### Task to complete
Transcribe exactly everything in the data below from the line containing "8. aldehyde dehydrogenase" down to the line containing "ATP(4-) + D-fructose", both lines included and nothing further.

### Material for the task

One subsystem of Skeletal Muscle ['T1(81461)'] (ACabbia/tissueModels-distance), a genome-scale metabolic model of an organism or community that the file does not name: 23 reactions and 44 genes.
The model file names no subsystems; reactions are grouped by the subsystem or pathway that their identifiers have in BiGG, VMH, KEGG or MetaCyc.

1. N-acetylglucosamine-6-phosphate deacetylase, EC 3.5.1.25
   N-acetyl-D-glucosamine 6-phosphate(2-) + H2O → acetate + D-glucosamine 6-phosphate  (cytoplasm)
   Genes: HGNC:24262

2. glucosamine-6-phosphate deaminase, EC 3.5.99.6
   D-glucosamine 6-phosphate + H2O → D-fructose 6-phosphate(2-) + ammonium  (cytoplasm)
   Genes: HGNC:21526 or HGNC:4417

3. mannose-6-phosphate isomerase, EC 5.3.1.8
   D-mannose 6-phosphate ⇌ D-fructose 6-phosphate(2-)  (cytoplasm)
   Genes: HGNC:7216

4. alcohol dehydrogenase (methanol), EC 1.1.1.244
   methanol + NAD(1-) ⇌ formaldehyde + H+ + NADH(2-)  (cytoplasm)
   Genes: HGNC:16354 or (HGNC:249 and HGNC:250) or (HGNC:249 and HGNC:251) or HGNC:249 or (HGNC:250 and HGNC:251) or HGNC:250 or HGNC:251 or HGNC:252 or HGNC:253 or HGNC:255 or HGNC:256 or HGNC:28697

5. N-acetyl-D-mannosamine kinase, EC 2.7.1.60
   aldehydo-N-acetyl-D-mannosamine + ATP(4-) → N-acetyl-D-mannosamine 6-phosphate(2-) + ADP(3-) + H+  (cytoplasm)
   Genes: HGNC:17174 or HGNC:23657

6. Deoxyribokinase, EC 2.7.1.15
   ATP(4-) + 2-deoxy-D-ribose → 2-deoxy-D-ribose 5-phosphate(2-) + ADP(3-) + H+  (cytoplasm)
   Genes: HGNC:30325

7. deoxyribose-phosphate aldolase, EC 4.1.2.4
   2-deoxy-D-ribose 5-phosphate(2-) → acetaldehyde + glyceraldehyde 3-phosphate(2-)  (cytoplasm)
   Genes: HGNC:24269

8. aldehyde dehydrogenase (acetaldehyde, NAD), EC 1.2.1.3, 1.2.1.5
   acetaldehyde + H2O + NAD(1-) → acetate + 2 H+ + NADH(2-)  (cytoplasm)
   Genes: HGNC:15472 or HGNC:402 or HGNC:403 or HGNC:405 or HGNC:407 or HGNC:409 or HGNC:410 or HGNC:411 or HGNC:412 or HGNC:877

9. aldehyde dehydrogenase (acetaldehyde, NADP), EC 1.2.1.-, 1.2.1.4, 1.2.1.5
   acetaldehyde + H2O + NADP(3-) → acetate + 2 H+ + NADPH(4-)  (cytoplasm)
   Genes: HGNC:15472 or HGNC:403 or HGNC:405 or HGNC:407 or HGNC:410 or HGNC:411 or HGNC:412

10. Hydroxypyruvate reductase (NADPH), EC 1.1.1, 1.1.1.79, 1.1.1.81
   H+ + 3-hydroxypyruvate + NADPH(4-) → D-glycerate + NADP(3-)  (cytoplasm)
   Genes: HGNC:4570

11. Propane-1,2-diol:NADP+ 1-oxidoreductase, EC 1.1.1
   H+ + (R)-lactaldehyde + NADPH(4-) → (R)-propane-1,2-diol + NADP(3-)  (cytoplasm)
   Genes: HGNC:380 or HGNC:381 or HGNC:389

12. glycerol kinase, EC 2.7.1.30
   ATP(4-) + glycerol → ADP(3-) + sn-glycerol 3-phosphate(2-) + H+  (cytoplasm)
   Genes: HGNC:4289 or HGNC:4291

13. hexokinase (D-mannose:ATP), EC 2.7.1.1, 2.7.1.7
   ATP(4-) + D-mannose → ADP(3-) + H+ + D-mannose 6-phosphate  (cytoplasm)
   Genes: HGNC:23302 or HGNC:4195 or HGNC:4922 or HGNC:4923 or HGNC:4925

14. phosphomannomutase, EC 5.4.2.8
   D-mannose 1-phosphate ⇌ D-mannose 6-phosphate  (cytoplasm)
   Genes: HGNC:8906 or HGNC:9114 or HGNC:9115

15. hexokinase (D-fructose:ATP), EC 2.7.1.1, 2.7.1.4
   ATP(4-) + D-fructose → ADP(3-) + D-fructose 6-phosphate(2-) + H+  (cytoplasm)
   Genes: HGNC:23302 or HGNC:4195 or HGNC:4922 or HGNC:4923 or HGNC:4925

16. lactaldehyde dehydrogenase, EC 1.2.1.22
   H2O + (S)-lactaldehyde + NAD(1-) → 2 H+ + (S)-lactate + NADH(2-)  (cytoplasm)
   Genes: HGNC:15472 or HGNC:402 or HGNC:403 or HGNC:405 or HGNC:409 or HGNC:410 or HGNC:411 or HGNC:412 or HGNC:877

17. phosphoglucomutase, EC 5.4.2.2, 5.4.2.5, 5.4.2.8
   alpha-D-glucose 1-phosphate(2-) ⇌ D-glucopyranose 6-phosphate(2-)  (cytoplasm)
   Genes: HGNC:8905 or HGNC:8906

18. phosphopentomutase, EC 5.4.2, 5.4.2.2, 5.4.2.7
   alpha-D-ribose 1-phosphate(2-) ⇌ alpha-D-ribofuranose 5-phosphate  (cytoplasm)
   Genes: HGNC:8905 or HGNC:8906

19. ribokinase, EC 2.7.1.15
   ATP(4-) + D-ribose → ADP(3-) + H+ + alpha-D-ribofuranose 5-phosphate  (cytoplasm)
   Genes: HGNC:30325

20. UDPglucose 4-epimerase, EC 5.1.3.2
   UDP-D-glucose(2-) ⇌ UDP-D-galactose(2-)  (cytoplasm)
   Genes: HGNC:4116

21. acetate-CoA ligase (ADP-forming), EC 6.2.1.13
   ATP(4-) + coenzyme A(4-) + propionate → ADP(3-) + phosphate + propionyl-CoA(4-)  (cytoplasm)
   Genes: HGNC:15814

22. 2-methylcitrate synthase, EC 2.3.3.5
   H2O + oxaloacetate(2-) + propionyl-CoA(4-) → 2-methylcitrate(3-) + coenzyme A(4-) + H+  (cytoplasm)

23. phenylacetate-CoA ligase, EC 6.2.1.30
   ATP(4-) + coenzyme A(4-) + phenylacetate → AMP(2-) + phenylacetyl-CoA(4-) + diphosphate(3-)  (cytoplasm)

Subsystem: Alternate Carbon Metabolism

### Solution for this problem
8. aldehyde dehydrogenase (acetaldehyde, NAD), EC 1.2.1.3, 1.2.1.5
   acetaldehyde + H2O + NAD(1-) → acetate + 2 H+ + NADH(2-)  (cytoplasm)
   Genes: HGNC:15472 or HGNC:402 or HGNC:403 or HGNC:405 or HGNC:407 or HGNC:409 or HGNC:410 or HGNC:411 or HGNC:412 or HGNC:877

9. aldehyde dehydrogenase (acetaldehyde, NADP), EC 1.2.1.-, 1.2.1.4, 1.2.1.5
   acetaldehyde + H2O + NADP(3-) → acetate + 2 H+ + NADPH(4-)  (cytoplasm)
   Genes: HGNC:15472 or HGNC:403 or HGNC:405 or HGNC:407 or HGNC:410 or HGNC:411 or HGNC:412

10. Hydroxypyruvate reductase (NADPH), EC 1.1.1, 1.1.1.79, 1.1.1.81
   H+ + 3-hydroxypyruvate + NADPH(4-) → D-glycerate + NADP(3-)  (cytoplasm)
   Genes: HGNC:4570

11. Propane-1,2-diol:NADP+ 1-oxidoreductase, EC 1.1.1
   H+ + (R)-lactaldehyde + NADPH(4-) → (R)-propane-1,2-diol + NADP(3-)  (cytoplasm)
   Genes: HGNC:380 or HGNC:381 or HGNC:389

12. glycerol kinase, EC 2.7.1.30
   ATP(4-) + glycerol → ADP(3-) + sn-glycerol 3-phosphate(2-) + H+  (cytoplasm)
   Genes: HGNC:4289 or HGNC:4291

13. hexokinase (D-mannose:ATP), EC 2.7.1.1, 2.7.1.7
   ATP(4-) + D-mannose → ADP(3-) + H+ + D-mannose 6-phosphate  (cytoplasm)
   Genes: HGNC:23302 or HGNC:4195 or HGNC:4922 or HGNC:4923 or HGNC:4925

14. phosphomannomutase, EC 5.4.2.8
   D-mannose 1-phosphate ⇌ D-mannose 6-phosphate  (cytoplasm)
   Genes: HGNC:8906 or HGNC:9114 or HGNC:9115

15. hexokinase (D-fructose:ATP), EC 2.7.1.1, 2.7.1.4
   ATP(4-) + D-fructose → ADP(3-) + D-fructose 6-phosphate(2-) + H+  (cytoplasm)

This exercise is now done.